Problem details:
Once the line containing "ATP [cytosol] + Glycerol" is found in the entries below, reproduce it and every line after it, stopping at and including the line containing "ATP [cytosol] + Reduced"; reproduce nothing else, and keep each line exact.

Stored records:
-----
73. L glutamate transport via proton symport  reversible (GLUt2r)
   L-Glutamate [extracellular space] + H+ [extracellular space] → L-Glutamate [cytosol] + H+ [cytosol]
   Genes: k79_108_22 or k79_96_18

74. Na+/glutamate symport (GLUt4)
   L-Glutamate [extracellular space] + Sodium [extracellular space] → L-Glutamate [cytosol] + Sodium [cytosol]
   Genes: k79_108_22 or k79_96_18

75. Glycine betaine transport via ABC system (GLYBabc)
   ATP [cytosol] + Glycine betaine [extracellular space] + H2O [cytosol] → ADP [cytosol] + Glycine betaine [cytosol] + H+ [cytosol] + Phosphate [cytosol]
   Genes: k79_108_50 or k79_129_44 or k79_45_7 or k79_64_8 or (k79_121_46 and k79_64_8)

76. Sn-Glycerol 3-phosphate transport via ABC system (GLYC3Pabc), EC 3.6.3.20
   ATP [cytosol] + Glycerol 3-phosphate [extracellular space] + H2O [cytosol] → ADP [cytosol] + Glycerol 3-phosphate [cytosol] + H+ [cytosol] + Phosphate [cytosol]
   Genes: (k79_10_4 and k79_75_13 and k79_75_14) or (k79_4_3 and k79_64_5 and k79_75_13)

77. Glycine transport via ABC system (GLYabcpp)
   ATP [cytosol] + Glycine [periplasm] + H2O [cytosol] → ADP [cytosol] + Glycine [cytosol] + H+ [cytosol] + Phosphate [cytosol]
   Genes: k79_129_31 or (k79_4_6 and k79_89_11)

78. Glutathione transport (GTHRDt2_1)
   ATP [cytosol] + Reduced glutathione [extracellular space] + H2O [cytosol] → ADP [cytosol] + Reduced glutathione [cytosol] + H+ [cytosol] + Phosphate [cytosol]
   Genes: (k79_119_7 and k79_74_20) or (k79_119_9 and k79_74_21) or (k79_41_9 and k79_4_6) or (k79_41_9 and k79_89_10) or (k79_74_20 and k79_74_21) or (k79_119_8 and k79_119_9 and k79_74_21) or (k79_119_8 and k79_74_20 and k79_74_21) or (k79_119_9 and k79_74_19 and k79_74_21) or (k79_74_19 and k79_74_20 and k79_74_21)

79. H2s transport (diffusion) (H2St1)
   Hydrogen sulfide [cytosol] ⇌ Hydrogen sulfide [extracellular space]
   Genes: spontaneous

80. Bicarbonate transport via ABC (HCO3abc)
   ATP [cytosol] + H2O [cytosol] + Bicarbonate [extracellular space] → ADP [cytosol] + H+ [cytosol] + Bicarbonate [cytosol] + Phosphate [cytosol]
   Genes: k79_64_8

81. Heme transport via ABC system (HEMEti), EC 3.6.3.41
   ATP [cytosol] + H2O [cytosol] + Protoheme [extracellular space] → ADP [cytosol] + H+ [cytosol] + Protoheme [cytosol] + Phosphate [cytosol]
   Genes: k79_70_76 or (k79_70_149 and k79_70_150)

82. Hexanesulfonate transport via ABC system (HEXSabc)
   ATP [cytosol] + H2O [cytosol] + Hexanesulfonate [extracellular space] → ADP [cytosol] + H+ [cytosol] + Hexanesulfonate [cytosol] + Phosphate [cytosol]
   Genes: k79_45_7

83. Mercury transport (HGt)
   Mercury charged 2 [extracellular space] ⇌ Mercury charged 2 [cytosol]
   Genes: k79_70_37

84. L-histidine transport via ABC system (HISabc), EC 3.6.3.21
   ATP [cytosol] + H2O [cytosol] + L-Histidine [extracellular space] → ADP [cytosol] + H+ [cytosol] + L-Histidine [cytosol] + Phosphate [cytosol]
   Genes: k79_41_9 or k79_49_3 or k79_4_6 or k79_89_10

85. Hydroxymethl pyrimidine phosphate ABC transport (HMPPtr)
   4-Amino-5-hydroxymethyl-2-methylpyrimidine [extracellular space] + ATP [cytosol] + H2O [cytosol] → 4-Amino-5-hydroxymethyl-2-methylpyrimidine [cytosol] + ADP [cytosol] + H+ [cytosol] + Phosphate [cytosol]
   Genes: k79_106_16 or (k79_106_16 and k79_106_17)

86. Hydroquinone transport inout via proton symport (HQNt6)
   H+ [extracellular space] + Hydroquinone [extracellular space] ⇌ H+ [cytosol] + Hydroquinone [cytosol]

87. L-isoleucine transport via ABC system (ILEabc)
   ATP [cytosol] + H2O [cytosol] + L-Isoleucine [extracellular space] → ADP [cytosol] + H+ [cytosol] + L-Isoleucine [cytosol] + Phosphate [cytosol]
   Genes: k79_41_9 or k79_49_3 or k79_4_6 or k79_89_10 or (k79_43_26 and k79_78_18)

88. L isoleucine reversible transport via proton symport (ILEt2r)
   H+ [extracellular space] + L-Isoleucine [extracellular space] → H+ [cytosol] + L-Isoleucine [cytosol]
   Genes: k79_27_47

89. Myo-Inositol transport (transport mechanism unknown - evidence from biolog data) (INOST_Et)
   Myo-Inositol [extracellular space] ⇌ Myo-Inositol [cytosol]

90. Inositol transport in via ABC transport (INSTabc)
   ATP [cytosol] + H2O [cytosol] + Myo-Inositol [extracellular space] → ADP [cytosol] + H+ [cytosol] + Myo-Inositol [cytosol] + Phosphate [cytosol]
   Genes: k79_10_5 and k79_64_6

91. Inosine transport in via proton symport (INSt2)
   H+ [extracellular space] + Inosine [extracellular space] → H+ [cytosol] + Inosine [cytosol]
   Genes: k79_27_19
-----
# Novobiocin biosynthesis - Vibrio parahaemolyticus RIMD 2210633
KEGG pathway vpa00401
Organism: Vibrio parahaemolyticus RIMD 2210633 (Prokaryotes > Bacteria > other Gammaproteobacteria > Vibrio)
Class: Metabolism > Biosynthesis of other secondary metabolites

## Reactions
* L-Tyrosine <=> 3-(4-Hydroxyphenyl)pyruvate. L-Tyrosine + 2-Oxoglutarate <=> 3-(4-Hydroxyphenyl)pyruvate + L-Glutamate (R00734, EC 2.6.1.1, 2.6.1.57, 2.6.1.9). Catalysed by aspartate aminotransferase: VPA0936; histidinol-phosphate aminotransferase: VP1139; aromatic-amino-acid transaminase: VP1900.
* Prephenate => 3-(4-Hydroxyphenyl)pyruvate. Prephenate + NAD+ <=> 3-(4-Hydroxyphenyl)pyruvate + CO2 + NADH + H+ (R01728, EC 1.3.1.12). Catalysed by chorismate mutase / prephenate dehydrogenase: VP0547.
-----
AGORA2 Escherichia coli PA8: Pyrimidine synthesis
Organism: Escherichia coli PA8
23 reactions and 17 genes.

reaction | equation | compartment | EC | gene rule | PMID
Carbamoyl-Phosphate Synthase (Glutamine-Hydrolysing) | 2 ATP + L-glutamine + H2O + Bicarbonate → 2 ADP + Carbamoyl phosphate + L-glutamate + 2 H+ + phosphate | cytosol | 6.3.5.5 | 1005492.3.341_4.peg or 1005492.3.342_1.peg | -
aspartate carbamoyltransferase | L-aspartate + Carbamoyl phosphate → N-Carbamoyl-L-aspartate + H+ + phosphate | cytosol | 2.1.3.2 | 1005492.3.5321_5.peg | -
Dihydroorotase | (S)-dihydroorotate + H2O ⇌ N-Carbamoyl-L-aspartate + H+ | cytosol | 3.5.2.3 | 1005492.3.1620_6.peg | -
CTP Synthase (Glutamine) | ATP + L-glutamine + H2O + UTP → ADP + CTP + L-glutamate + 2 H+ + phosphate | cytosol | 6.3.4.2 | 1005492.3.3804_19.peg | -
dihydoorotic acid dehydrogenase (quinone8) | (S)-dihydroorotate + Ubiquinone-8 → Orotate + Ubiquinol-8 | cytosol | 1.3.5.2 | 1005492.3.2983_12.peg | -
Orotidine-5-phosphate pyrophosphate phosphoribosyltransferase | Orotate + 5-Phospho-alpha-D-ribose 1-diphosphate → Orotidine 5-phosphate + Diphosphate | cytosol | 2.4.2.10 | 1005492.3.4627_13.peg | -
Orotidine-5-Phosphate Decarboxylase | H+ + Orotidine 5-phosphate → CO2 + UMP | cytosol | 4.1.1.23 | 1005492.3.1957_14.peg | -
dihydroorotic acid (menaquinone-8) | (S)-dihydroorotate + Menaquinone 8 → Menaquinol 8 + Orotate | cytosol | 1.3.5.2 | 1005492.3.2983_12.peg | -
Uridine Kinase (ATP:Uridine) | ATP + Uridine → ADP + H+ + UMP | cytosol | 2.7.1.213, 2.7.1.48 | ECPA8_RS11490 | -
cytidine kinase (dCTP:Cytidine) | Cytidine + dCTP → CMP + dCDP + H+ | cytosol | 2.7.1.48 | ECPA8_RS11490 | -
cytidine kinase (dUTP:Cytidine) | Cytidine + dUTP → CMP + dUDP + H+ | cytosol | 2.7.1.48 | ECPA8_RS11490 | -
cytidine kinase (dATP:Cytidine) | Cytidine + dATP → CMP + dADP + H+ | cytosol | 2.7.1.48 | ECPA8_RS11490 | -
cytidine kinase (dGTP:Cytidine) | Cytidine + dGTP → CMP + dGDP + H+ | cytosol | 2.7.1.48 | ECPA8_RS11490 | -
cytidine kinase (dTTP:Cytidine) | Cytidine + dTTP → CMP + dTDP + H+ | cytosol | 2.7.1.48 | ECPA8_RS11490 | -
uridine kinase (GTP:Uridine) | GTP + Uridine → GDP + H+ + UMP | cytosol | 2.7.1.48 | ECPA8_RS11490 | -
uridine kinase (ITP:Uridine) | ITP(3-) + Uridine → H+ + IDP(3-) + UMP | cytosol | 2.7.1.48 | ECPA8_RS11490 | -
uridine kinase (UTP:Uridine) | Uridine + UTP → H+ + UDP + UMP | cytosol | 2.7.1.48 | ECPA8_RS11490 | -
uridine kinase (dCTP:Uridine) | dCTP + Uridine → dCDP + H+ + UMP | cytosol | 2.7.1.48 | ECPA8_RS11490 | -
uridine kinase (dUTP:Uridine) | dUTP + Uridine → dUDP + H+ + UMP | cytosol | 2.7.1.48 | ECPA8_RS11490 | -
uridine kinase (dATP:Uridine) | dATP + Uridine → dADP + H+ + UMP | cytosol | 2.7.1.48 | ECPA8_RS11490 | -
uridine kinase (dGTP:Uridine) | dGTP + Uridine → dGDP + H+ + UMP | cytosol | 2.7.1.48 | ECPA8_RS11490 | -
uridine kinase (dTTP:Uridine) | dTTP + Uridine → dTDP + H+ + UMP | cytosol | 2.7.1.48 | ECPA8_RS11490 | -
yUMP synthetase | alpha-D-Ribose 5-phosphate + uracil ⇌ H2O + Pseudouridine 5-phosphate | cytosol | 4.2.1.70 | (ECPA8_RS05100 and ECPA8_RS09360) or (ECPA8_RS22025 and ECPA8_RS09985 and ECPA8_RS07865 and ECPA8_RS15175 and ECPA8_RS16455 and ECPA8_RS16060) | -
-----
Result below:
   ATP [cytosol] + Glycerol 3-phosphate [extracellular space] + H2O [cytosol] → ADP [cytosol] + Glycerol 3-phosphate [cytosol] + H+ [cytosol] + Phosphate [cytosol]
   Genes: (k79_10_4 and k79_75_13 and k79_75_14) or (k79_4_3 and k79_64_5 and k79_75_13)

77. Glycine transport via ABC system (GLYabcpp)
   ATP [cytosol] + Glycine [periplasm] + H2O [cytosol] → ADP [cytosol] + Glycine [cytosol] + H+ [cytosol] + Phosphate [cytosol]
   Genes: k79_129_31 or (k79_4_6 and k79_89_11)

78. Glutathione transport (GTHRDt2_1)
   ATP [cytosol] + Reduced glutathione [extracellular space] + H2O [cytosol] → ADP [cytosol] + Reduced glutathione [cytosol] + H+ [cytosol] + Phosphate [cytosol]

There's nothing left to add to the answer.